Path2Models BMID000000141039: Aminobenzoate degradation
Organism: Agrobacterium sp. (strain H13-3)
10 reactions and 16 genes.
The model assigns no subsystems; reactions are grouped by the KEGG pathway of their KEGG reaction. Arrows are two-way because the pipeline did not curate directions.

1. (S)-3-Hydroxybutanoyl-CoA hydro-lyase, EC 4.2.1.-, 4.2.1.116, 4.2.1.17, 4.2.1.55
   H2O + crotonoyl-CoA(4-) ⇌ (S)-3-hydroxybutanoyl-CoA(4-)  (intracellular)
   Genes: AGROH133_03485 or AGROH133_03804 or AGROH133_11679 or MetaCyc_GH59_2178_MONOMER or MetaCyc_GH59_2179_MONOMER
   KEGG R03026

2. 2,3-dihydroxybenzoate carboxy-lyase, EC 4.1.1.46
   H(+) + 2,3-dihydroxybenzoate ⇌ CO(2) + catechol  (intracellular)
   Genes: AGROH133_08584 or MetaCyc_GH59_2469_MONOMER
   KEGG R00821

3. Anthranilate,NADH:oxygen oxidoreductase (1,2-hydroxylating, deaminating, decarboxylating), EC 1.14.12.1
   3 H(+) + NADH(2-) + anthranilate + dioxygen ⇌ CO(2) + NH4(+) + catechol + NAD(+)  (intracellular)
   Genes: AGROH133_05000
   KEGG R00823

4. Anthranilate,NADPH:oxygen oxidoreductase (1,2-hydroxylating, deaminating, decarboxylating), EC 1.14.12.1
   3 H(+) + anthranilate + dioxygen + NADPH ⇌ CO(2) + NH4(+) + catechol + NADP(+)  (intracellular)
   Genes: AGROH133_05000
   KEGG R00825

5. Acylamide aminohydrolase, EC 3.5.1.13, 3.5.1.4, 3.5.5.1
   H2O + benzamide ⇌ NH4(+) + benzoate  (intracellular)
   Genes: AGROH133_14248
   KEGG R05590

6. vanillate:oxygen oxidoreductase (demethylating), EC 1.14.13.82
   H2O + 3,4-dihydroxybenzoate + formaldehyde + NAD(+) ⇌ H(+) + NADH(2-) + dioxygen + vanillate  (intracellular)
   Genes: AGROH133_08645 or MetaCyc_GH59_2498_MONOMER
   KEGG R05274

7. vanillin:NAD oxidoreductase, EC 1.2.1.67
   H2O + vanillin + NAD(+) ⇌ 2 H(+) + NADH(2-) + vanillate  (intracellular)
   Genes: MetaCyc_GH59_2981_MONOMER
   KEGG R05699

8. R07668, EC 2.1.1.-
   H(+) + cob(I)alamin + vanillate ⇌ 3,4-dihydroxybenzoate + Methylcobalamin  (intracellular)
   Genes: AGROH133_08645
   KEGG R07668

9. RXN-2.c, EC 2.1.1.-
   3,4-dihydroxybenzoate + 5-methyltetrahydrofolate(2-) ⇌ (6S)-5,6,7,8-tetrahydrofolate + vanillate  (intracellular)
   Genes: AGROH133_08645
   KEGG R10136

10. mandelate racemase, EC 5.1.2.2
   (S)-mandelate ⇌ (R)-mandelate  (intracellular)
   Genes: MetaCyc_GH59_261_MONOMER or MetaCyc_GH59_1611_MONOMER or MetaCyc_GH59_4280_MONOMER or MetaCyc_GH59_2776_MONOMER
   KEGG R03791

======

* _WHAT IS BEING ASKED_
Please set down again, word for word, only the lines from the start of the entries through the line with "3. Anthranilate,NADH:oxygen oxidoreductase", both ends included.

* _FINAL ANSWER_
Path2Models BMID000000141039: Aminobenzoate degradation
Organism: Agrobacterium sp. (strain H13-3)
10 reactions and 16 genes.
The model assigns no subsystems; reactions are grouped by the KEGG pathway of their KEGG reaction. Arrows are two-way because the pipeline did not curate directions.

1. (S)-3-Hydroxybutanoyl-CoA hydro-lyase, EC 4.2.1.-, 4.2.1.116, 4.2.1.17, 4.2.1.55
   H2O + crotonoyl-CoA(4-) ⇌ (S)-3-hydroxybutanoyl-CoA(4-)  (intracellular)
   Genes: AGROH133_03485 or AGROH133_03804 or AGROH133_11679 or MetaCyc_GH59_2178_MONOMER or MetaCyc_GH59_2179_MONOMER
   KEGG R03026

2. 2,3-dihydroxybenzoate carboxy-lyase, EC 4.1.1.46
   H(+) + 2,3-dihydroxybenzoate ⇌ CO(2) + catechol  (intracellular)
   Genes: AGROH133_08584 or MetaCyc_GH59_2469_MONOMER
   KEGG R00821

3. Anthranilate,NADH:oxygen oxidoreductase (1,2-hydroxylating, deaminating, decarboxylating), EC 1.14.12.1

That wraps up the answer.